At the Aug. 18 hearing, again Mr. Hillman was not there.
"I was pretty much expecting the lawyer assigned to me would not show up," Mr. Akinwale said.
Instead, another public defender, Sammy Sugiura, stood in. Again, he tried to get a postponement, but Judge McDaniel refused.
Mr. Akinwale said he wanted to go to trial, but Mr. Sugiura told him if they did, the case would have to be tried that day.
The only alternative was to plead guilty. The prosecution offered pleas to just the summary counts. Mr. Akinwale didn't want to take them because he didn't want the conviction on his record, but he didn't want to go back to jail either.
So he took the pleas.
"I had no idea they were going to keep me here for five months," Mr. Akinwale said.
Mr. Hillman said he had a fall in June and was taking heavy pain medications, which required him to call off of work.
"I did use a lot of sick days, but again, it was not by design," he said. "I've been ill a lot this summer."
Mr. Hillman said he remembered the defendant's name because it was unusual, but that he didn't remember receiving any communications from him.
"Anything with respect to my absences is truly attributable to my health," Mr. Hillman said. "It has nothing to do with me trying to avoid my responsibilities."
Chief Public Defender Michael Machen said he could not comment on individual cases or on the attorneys who handled them.

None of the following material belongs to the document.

Genes (1611): AARD, ABCA3, ABCC4, ABHD16B, ACAD10, ACAN, ACE, ACOT12, ACP2, ACP5, ACSL6, ACSS3, ACTL7A, ACTL7B, ADAM12, ADAM19, ADAMTS1, ADAMTS10, ADAMTS13, ADAMTS16, ADAMTS18, ADAMTS19, ADAMTS2, ADAMTS20, ADAMTS5, ADAMTSL3, ADARB2, ADCY8, ADCYAP1, ADCYAP1R1, ADD2, ADGRA1, ADGRG1, ADGRL2, ADPRHL1, ADRA1A, ADRB1, AFF3, AGAP2, AHNAK, AIFM3, AJAP1, AK5, AKAP10, AKR1B1, ALDH1A3, ALDH1L1, ALDH2, ALDH3A1, ALDH3B1, ALDH7A1, ALK, ALKBH7, ALLC, ALOX12, ALPK3, ALX1, ALX3, ALYREF, AMER2, AMPD3, AMPH, ANAPC11, ANGPT2, ANGPTL2, ANKRD2, ANKRD30BL, ANKRD33B, ANKRD34B, ANKRD63, ANKRD7, ANKS1B, ANOS1, ANPEP, AOC2, AOX1, AP1G1, AP2A2, APCDD1L, APLNR, AR, ARC, ARHGAP20, ARHGAP6, ARHGDIA, ARHGEF10, ARHGEF18, ARHGEF25, ARHGEF4, ARHGEF40, ARHGEF7, ARK2C, ARL5C, ARL6IP4, ARMCX1, ARMCX4, ARPC2, ARSJ, ARX, ASCL1, ASIC2, ASPG, ASTN2, ATAD5, ATP5F1D, ATP6V1G1, ATP8B2, AUTS2, B3GAT2, B3GNT4, B9D1, BAALC, BACE1, BARHL1, BARHL2, BARX1, BASP1, BCAR1, BCAT1, BCKDK, BCORL1, BDNF, BEGAIN, BEND2, BEND4, BEND5, BEX4, BHLHE22, BHLHE23, BHMT2, BICC1, BIN2, BMP6, BMP7, BMX, BNC1, BNC2, BNIP3, BOLL, BRAP, BRD1, BRF1, BRSK2, BSCL2, BTBD6, BTG4, C11orf87, C11orf96, C12orf56, C14orf39, C1QL2, C1QTNF1, C1QTNF9, C1S, C1orf162, C20orf204, C5orf47, C8orf34, C9orf153, C9orf50, CA10, CA3, CABP2, CABP4, CACNA1B, CACNA1D, CACNA1E, CACNA2D3, CACNB2, CACNG1, CALCA, CALCB, CALML3, CALML5, CALN1, CAMK4, CARD9, CASP2, CASR, CAVIN3, CBLN4, CBS, CCBE1, CCDC152, CCDC166, CCDC17, CCDC178, CCDC180, CCDC57, CCDC73, CCDC8, CCDC88B, CCDC9, CCER1, CCNA1, CD248, CD81, CD8A, CDC42BPB, CDH11, CDH2, CDH22, CDH4, CDH7, CDH8, CDO1, CDYL, CELF2, CELF4, CELSR1, CELSR3, CEP15, CERS1, CES1, CFAP100, CFAP91, CFAP95, CGREF1, CH25H, CHAD, CHAT, CHFR, CHN2, CHPF2, CHRDL1, CHRM2, CHRM4, CHRNA3, CHST2, CHST8, CIDEB, CIMIP2A, CIMIP2B, CKMT2, CLDN10, CLDN14, CLDN15, CLDN23, CLEC14A, CLEC4G, CLIC6, CLIP3, CLIP4, CLVS2, CLXN, CNGA3, CNIH3, CNKSR2, CNMD, CNNM1, CNRIP1, CNTLN, CNTN4, CNTNAP5, COL14A1, COL15A1, COL18A1, COL23A1, COL24A1, COL25A1, COL4A1, COL4A2, COL6A2, COL7A1, COL8A1, COL9A1, COLEC11, COLEC12, COMP, CORO1B, COX7A1, CPAMD8, CPEB1, CPNE8, CR1L, CRHBP, CRHR2, CRMP1, CRTAC1, CRYGD, CRYL1, CSNK2A3, CST3, CT47B1, CTNNBIP1, CTNND2, CUX2, CXCL14, CXCR5, CYB5R3, CYBC1, CYFIP1, CYGB, CYP26C1, CYP2E1, CYP7B1, DAB1, DACH2, DAZL, DBX2, DCAF12L1, DCAF12L2, DCAF8L1, DCC, DCHS2, DCLK1, DCXR, DDC, DDI1, DDIT4L, DDX25, DDX51, DEPP1, DERL3, DEUP1, DGKD, DGKH, DGKI, DGKZ, DIO3, DIS3L2, DKK2, DKK3, DLEU7, DLG3, DLGAP1, DLX1, DLX4, DLX5, DMGDH, DMKN, DMRT1, DMRT3, DMRTA1, DMRTB1, DND1, DNHD1, DNM1L, DNM3, DOCK10, DOK3, DOK5, DOK6, DOLPP1, DPP10, DPP6, DPP7, DPPA5, DPY19L2, DPYSL3, DPYSL4, DRAXIN, DRC11, DRD1, DRD4, DSCAML1, DSG2, DTX1, DTX2, DUSP21, DUSP22, DYDC1, DYDC2, DYNLT5, DZIP1, ECEL1, ECH1, ECHDC3, ECRG4, EDIL3, EDNRA, EDNRB, EEF1G, EEF2, EEPD1, EFCC1, EFEMP1, EFHD1, EFS, EGFLAM, EGR3, EGR4, EIF3J, EIF4E1B, EIF4E3, EIF5, ELAVL2, ELAVL3, ELAVL4, ELMO1, ELOVL2, ELOVL4, EMILIN2, EMILIN3, EML1, EMX2, EPHA4, EPHA5, EPHA6, EPHA7, EPHB4, EPHX3, EPPK1, ERBB4, ERC2, ESR1, ESRRG, ESX1, ETFB, EVC, EVC2, EVX2, EXOC3L2, EXOC3L4, EYA2, EYA4, F2, FAAP20, FADS3, FAM107A, FAM110B, FAM135B, FAM162B, FAM174C, FAM178B, FAM181B, FAM193A, FAM20A, FAM217A, FAM228A, FAM24B, FAM43B, FAM50B, FAM9C, FANK1, FASTK, FAT4, FAXC, FBF1, FBLIM1, FBLL1, FBLN1, FBN1, FBN2, FBRS, FBXO21, FBXO31, FCER1G, FDX2, FDXR, FERMT3, FEZ2, FEZF2, FGD1, FGD3, FGF11, FGF12, FGF13, FGF14, FGF2, FGF4, FGF5, FGF8, FGFR2, FIGLA, FIGN, FLI1, FLRT2, FLT1, FLT3, FLT4, FMN2, FN3K, FNDC1, FNDC10, FOXB1, FOXB2, FOXC2, FOXE1, FOXG1, FOXI2, FOXI3, FOXK2, FOXL1, FOXL2, FOXL2NB, FOXR1, FREM2, FREM3, FRMD1, FRMPD4, FRRS1L, FRZB, FSTL1, FSTL4, FTHL17, FTSJ1, FUT9, FZD10, FZD2, FZD7, FZD9, GABRA5, GABRB3, GABRQ, GAD2, GAL, GALC, GALNT13, GALNT17, GALNT9, GALNTL6, GALR1, GAS6, GAS7, GATA3, GATM, GBGT1, GCNA, GDAP1L1, GDF1, GDF10, GDF6, GDF7, GDNF, GFI1, GFPT2, GFRA1, GFRA2, GHRL, GHSR, GJA9, GJD2, GJD3, GLB1L3, GLRB, GLT1D1, GMEB1, GMPPB, GNAO1, GNAS, GNB1, GNMT, GP5, GPC3, GPC5, GPC6, GPER1, GPHA2, GPI, GPR101, GPR12, GPR137, GPR143, GPR146, GPR149, GPR158, GPR25, GPR26, GPR27, GPR37, GPR50, GPR6, GPR75, GPR75-ASB3, GPRASP1, GPRASP3, GPRIN2, GPS1, GPT, GPX7, GRAMD4, GRID1, GRIK1, GRIK2, GRIK3, GRIN1, GRM1, GRM2, GRM6, GRM7, GSC2, GSDMD, GSG1L, GSPT1, GSTM2, GSX1, GUCY1A2, GUCY1B1, GYPC, H1-7, H2AC1, H2BC1, H2BC3, H3C3, H3C6, H4C4, H4C6, HACD4, HCAR2, HCAR3, HCN1, HDAC9, HDGFL1, HDGFL3, HELT, HELZ2, HHIP, HLA-DPA1, HLA-DQB2, HLX, HMX3, HORMAD1, HORMAD2, HOXA2, HOXB1, HOXB2, HOXC10, HOXC13, HOXD10, HOXD12, HOXD3, HOXD4, HOXD8, HOXD9, HS3ST1, HS3ST2, HS3ST3A1, HSD17B1, HSF2BP, HSF4, HSF5, HSPA2, HSPA9, HTR1A, HTR1B, HTR2C, HTRA4, HUS1B, HYLS1, HYOU1, HYPK, ID4, IFFO1, IFITM3, IGF2, IGFBP3, IGFBP5, IGSF21, IKBKG, IL1RAPL2, IL40, INA, INPP5B, INTS15, IP6K3, IQSEC1, IQSEC3, IRAK1, IRAK2, IRF2BP1, IRF4, IRS1, IRS4, IRX1, IRX2, IRX3, IRX4, IRX5, ISL1, ISYNA1, ITGA4, ITGA8, ITIH5, ITPRIP, IZUMO1, JAKMIP1, JAM2, JAM3, JMJD8, KANK1, KANK2, KAZALD1, KAZN, KBTBD7, KCNA1, KCNA3, KCNA5, KCNA6, KCNAB1, KCNAB2, KCNB1, KCNB2, KCNC4, KCND2, KCNF1, KCNG3, KCNH2, KCNH5, KCNIP1, KCNIP4, KCNJ11, KCNJ6, KCNK12, KCNK3, KCNK9, KCNMA1, KCNN2, KCNN3, KCNQ5, KCNV1, KCNV2, KCTD8, KDM4E, KDR, KHDRBS2, KIAA0930, KIAA1210, KIAA1217, KLF12, KLHDC8A, KLHL29, KLHL34, KLHL35, KLHL38, KLHL40, KRABD3, KRT31, KRT83, KRT86, KRTAP5-3, L1TD1, L3MBTL1, LAMB1, LATS2, LAYN, LBX1, LDLRAD4, LEPR, LGI4, LHX2, LHX3, LHX4, LHX5, LHX6, LHX8, LIFR, LIG4, LIME1, LIN28A, LINGO2, LMF1, LMO1, LMX1A, LMX1B, LONRF2, LPAR3, LPXN, LRFN1, LRFN4, LRFN5, LRRC25, LRRC38, LRRC3B, LRRC4, LRRN1, LRRTM1, LRTM2, LTB4R, LTB4R2, LTBP2, LTF, LUZP4, LVRN, LY6E, LY6K, LYNX1, LYPD1, MAB21L1, MACROH2A1, MAD2L2, MAFG, MAGEB10, MAL, MAP1LC3B, MAP3K13, MAP6, MAP9, MAPK8IP1, MATCAP2, MATR3, MCC, MCF2L, MCM10, MCM7, MCTS2, MDC1, MDFI, MDFIC, MDGA2, MDK, MED18, MEIOC, MEIS2, MEOX2, MEPCE, MEST, MEX3B, MFAP4, MFSD12, MGARP, MGAT4B, MGAT5B, MIER2, MKX, MLF1, MLNR, MMD2, MMP16, MMP21, MMP23B, MOB3A, MOS, MPIG6B, MPPED1, MPPED2, MRC2, MRGPRE, MRPL15, MRPL28, MSC, MST1R, MSX1, MTCL2, MTNR1B, MUC1, MUC17, MUC5B, MYADML2, MYF6, MYO15B, MYO3A, MYOD1, MYORG, NAA60, NADK, NALCN, NALF2, NAPRT, NARS1, NAT14, NBEA, NCAM1, NCAM2, NDNF, NDRG4, NDUFA13, NDUFA3, NDUFAB1, NEFM, NEK6, NEU1, NEU4, NEUROG1, NEUROG3, NEXMIF, NFATC1, NFKB2, NGF, NGFR, NICOL1, NID1, NID2, NIM1K, NIT1, NKAIN4, NKX2-1, NKX2-2, NKX2-3, NKX2-4, NKX2-5, NKX6-1, NKX6-2, NLGN1, NLGN4X, NLRP11, NLRP4, NME3, NMNAT2, NOC4L, NOL4, NOM1, NOS1, NOTO, NOX5, NPAS4, NPBWR1, NPC1L1, NPR3, NPTX1, NPTX2, NPY, NPY1R, NPY5R, NR0B1, NR1H3, NR2E1, NR5A1, NRBP2, NRCAM, NRG1, NRG3, NRIP3, NRK, NRXN1, NRXN2, NSD2, NSMF, NSUN7, NTF3, NTM, NTMT1, NTRK1, NTRK2, NTRK3, NTSR1, NUAK1, NUCB1, NUDT10, NUDT11, NUDT18, NUP50, NWD2, NXNL2, NXPH1, NXPH2, ODAD2, ODAD3, ODAD4, OGFRL1, OLIG1, OLIG2, OMP, ONECUT1, OPCML, OPLAH, OPN1SW, OPRL1, OR2L13, OR2T11, OSBPL11, OSBPL2, OSBPL5, OSMR, OTOP1, OTX2, OXER1, P2RX2, P2RY11, P2RY4, P3H2, P4HB, PABPC5, PADI1, PAFAH1B3, PAK6, PALM, PALM2AKAP2, PAPOLB, PAQR5, PAQR9, PARM1, PAX2, PAX3, PAX7, PAX8, PAX9, PC, PCDH10, PCDH11X, PCDH17, PCDH19, PCDH8, PCDH9, PCDHA12, PCDHA4, PCDHA8, PCDHAC1, PCDHAC2, PCDHB15, PCDHB2, PCDHGA10, PCDHGA11, PCDHGA2, PCDHGA7, PCDHGA9, PCDHGB7, PCDHGC4, PCMTD2, PDE10A, PDE1C, PDE4B, PDE4D, PDE6G, PDE8B, PDGFC, PDZD4, PDZRN3, PDZRN4, PEG3, PENK, PER3, PEX14, PEX5L, PFDN2, PFN3, PGR, PHACTR3, PHF11, PHF21B, PHOX2A, PIEZO2, PIK3R1, PIM3, PITX2, PIWIL2, PKP1, PLAAT1, PLAGL1, PLCB1, PLCH2, PLD5, PLEC, PLPPR1, PLPPR5, PLSCR2, PLXNA1, PLXNA4, PLXND1, PNMA8B, PODN, POMT1, POTEA, POU3F2, POU3F4, POU4F2, POU4F3, POU5F1B, PPIA, PPP1R14A, PPP1R16A, PPP1R16B, PPP1R27, PPP1R3G, PRCD, PRDM12, PRDM14, PRDM5, PRDM6, PRDM8, PRDX1, PREX1, PREX2, PRIMA1, PRKAR1B, PRKCSH, PRKCZ, PRKD1, PRM3, PROB1, PRP4K, PRPF6, PRR14, PRR19, PRR22, PRR23A, PRR23B, PRR23C, PRRG3, PRRT3, PRSS53, PSCA, PSMD12, PTBP1, PTCHD1, PTCHD3, PTCHD4, PTF1A, PTGDR, PTGER2, PTGER3, PTH2R, PTHLH, PTP4A3, PTPN13, PTPRA, PTPRCAP, PTPRM, PTPRO, PTPRS, PTPRT, PXDN, PYGL, QKI, QRFP, QRFPR, QRICH2, R3HDM4, R3HDML, RAB11FIP4, RAB14, RAB32, RAB34, RAB39B, RAB40AL, RAB5C, RAB6C, RAC3, RAD9A, RADIL, RALGDS, RALYL, RAN, RANBP1, RANBP2, RAPGEF3, RARRES1, RARRES2, RASGEF1C, RASGRF1, RASGRP2, RASSF2, RAX, RBAK, RBAK-RBAKDN, RBFOX1, RBM38, RBM47, RBM8A, RBMXL2, RBMXL3, RCN3, REC8, RELN, RENBP, RFNG, RFX8, RGPD3, RGPD8, RGS17, RGS20, RGS6, RHBDF2, RIC3, RIMS1, RIMS4, RIPK1, RIPK3, RIPPLY2, RNF112, RNF113B, RNF130, RNF150, RNF152, RNF175, RNF26, RNF32, ROR2, RORA, RPA4, RPAP3, RPL22L1, RPL39L, RPLP2, RPRML, RPS10, RPS10-NUDT3, RPS8, RRP1B, RSPH6A, RSPH9, RSPO2, RSPO3, RTEL1, RTL1, RTL4, RTN4RL1, RUBCN, RUNX1T1, RXFP3, RYBP, RYR2, SACK1C, SALL1, SALL3, SARM1, SASH3, SATB2, SBSPON, SCGB3A1, SCIN, SCRN1, SCUBE1, SDC2, SDK1, SDK2, SEC14L6, SEC31B, SELENOV, SEPTIN9, SEZ6, SEZ6L, SFMBT2, SFRP1, SGCZ, SH3GL2, SH3GL3, SH3RF3, SHANK2, SHC3, SHCBP1L, SHISA2, SHISA6, SHISA8, SHISA9, SHISAL2B, SHROOM1, SHROOM2, SIAH1, SIGIRR, SIM1, SIPA1, SIX1, SIX3, SIX6, SLAIN1, SLC10A4, SLC12A4, SLC12A5, SLC13A5, SLC18A3, SLC1A5, SLC22A11, SLC22A16, SLC23A3, SLC25A2, SLC25A25, SLC27A4, SLC2A10, SLC2A14, SLC2A4RG, SLC30A3, SLC30A8, SLC32A1, SLC35C1, SLC35D3, SLC35F1, SLC35F3, SLC35F4, SLC36A4, SLC38A9, SLC39A13, SLC43A3, SLC46A2, SLC47A1, SLC47A2, SLC4A2, SLC5A8, SLC6A1, SLC6A15, SLC6A17, SLC6A2, SLC6A3, SLC6A5, SLC7A14, SLC8A3, SLCO4A1, SLCO6A1, SLFN12, SLFN12L, SLFN13, SLIT2, SLIT3, SLITRK2, SLITRK4, SLITRK5, SLURP1, SMAD3, SMARCA4, SMIM11, SMIM43, SMIM5, SMTN, SNAP25, SNAP47, SNAP91, SNCB, SNTG1, SNTG2, SNX32, SOAT2, SOCS3, SORCS2, SORCS3, SOX1, SOX11, SOX14, SOX15, SOX17, SOX18, SOX21, SOX3, SOX5, SOX7, SOX8, SPAG6, SPART, SPATA32, SPDEF, SPECC1, SPESP1, SPIDR, SPIRE1, SPMAP1, SPOCK1, SPOCK3, SPON2, SPSB4, SRD5A2, SRF, SRP19, SRPRB, SRRM2, SRRM4, SRRM5, SSBP3, SSH1, ST6GAL1, ST6GAL2, ST6GALNAC5, ST8SIA1, ST8SIA2, ST8SIA5, STAC2, STARD3, STK32B, STMN2, STMP1, STOM, STOX2, SUMO3, SUN1, SUPT20HL2, SURF6, SUSD5, SVEP1, SYCP2L, SYCP3, SYN2, SYNDIG1, SYNDIG1L, SYNPR, SYT10, SYT14, SYT2, SYT6, SYT9, TAC1, TAC4, TACC2, TACR3, TAF1, TAF1L, TAFA2, TAFA4, TAFA5, TAMALIN, TAP1, TAP2, TBC1D12, TBC1D9B, TBCB, TBR1, TBX15, TBX18, TBX2, TBX20, TBX21, TBX4, TBX5, TBXT, TC2N, TCAF1, TCEA2, TCEAL2, TCERG1L, TCF15, TCF24, TCF7L1, TCIRG1, TDRD6, TDRP, TEAD1, TENM4, TEPSIN, TERT, TET1, TFAP2A, TFAP2C, TFDP1, TFPI2, TGFB3, THBD, THBS4, THPO, TIAM1, TJP2, TLCD4, TLX2, TLX3, TM6SF1, TMEFF2, TMEM108, TMEM130, TMEM132E, TMEM178A, TMEM179, TMEM18, TMEM196, TMEM215, TMEM216, TMEM219, TMEM233, TMEM235, TMEM255A, TMEM26, TMEM268, TMEM88, TMEM89, TMEM94, TMPRSS3, TMTC1, TNFAIP2, TNFRSF19, TNFRSF25, TNFRSF6B, TNFRSF8, TNFSF11, TNNI2, TNPO2, TOMM40, TOP1MT, TOP6BL, TP53AIP1, TP73, TPM1, TPST1, TPTE, TRABD, TRAF1, TRAF5, TREX2, TRH, TRHDE, TRIL, TRIM15, TRIM58, TRIM59, TRIM65, TRIM66, TRIM67, TRIM71, TRIM9, TRIML2, TRMT2A, TRO, TRPC4, TRPC5, TRPC6, TSLP, TSPAN11, TSPYL5, TSSC4, TSSK6, TTC28, TTC34, TTC7B, TTLL10, TTLL2, TUB, TUBA3E, TUBGCP2, TULP2, TWIST1, UBASH3A, UBXN1, UBXN6, UCN, UFC1, UFSP1, UHRF1, ULBP1, UMODL1, UNC13D, UNC5C, UNC5D, UNC80, UNCX, USP22, USP29, UTF1, UTS2R, VAT1L, VAX2, VEGFC, VGLL2, VIPR2, VLDLR, VMO1, VSNL1, VSTM2B, VSX1, VTN, VWA1, VWC2, WDR97, WHR1, WHRN, WIPI2, WNT10A, WNT11, WT1, WTIP, XKR4, XYLT2, YIF1A, YY2, ZBTB16, ZCWPW1, ZDBF2, ZDHHC22, ZEB1, ZFAT, ZFHX4, ZFP28, ZFP30, ZFP42, ZFP82, ZFPM2, ZFR2, ZFYVE28, ZIC1, ZIC3, ZIC4, ZIM2, ZNF132, ZNF135, ZNF154, ZNF177, ZNF217, ZNF236, ZNF256, ZNF331, ZNF347, ZNF365, ZNF382, ZNF394, ZNF418, ZNF426, ZNF454, ZNF470, ZNF471, ZNF506, ZNF510, ZNF526, ZNF528, ZNF529, ZNF543, ZNF551, ZNF564, ZNF568, ZNF569, ZNF570, ZNF595, ZNF597, ZNF600, ZNF606, ZNF610, ZNF626, ZNF655, ZNF667, ZNF677, ZNF707, ZNF71, ZNF718, ZNF729, ZNF749, ZNF750, ZNF768, ZNF793, ZNF804A, ZNF804B, ZNF813, ZNF829, ZNF831, ZNF865, ZNF875, ZNF90, ZNF99, ZPBP2, ZSCAN18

"I don't condone you not showing up. I don't condone you not meeting with your client," he said. "We're not fungible."
Mr. Machen said that in every case -- regardless of charges -- the public defender should do his or her best.
"Everybody should get the same caliber of representation," he said. "Every case should be handled the same way.
"If you start with that premise, you never really lose."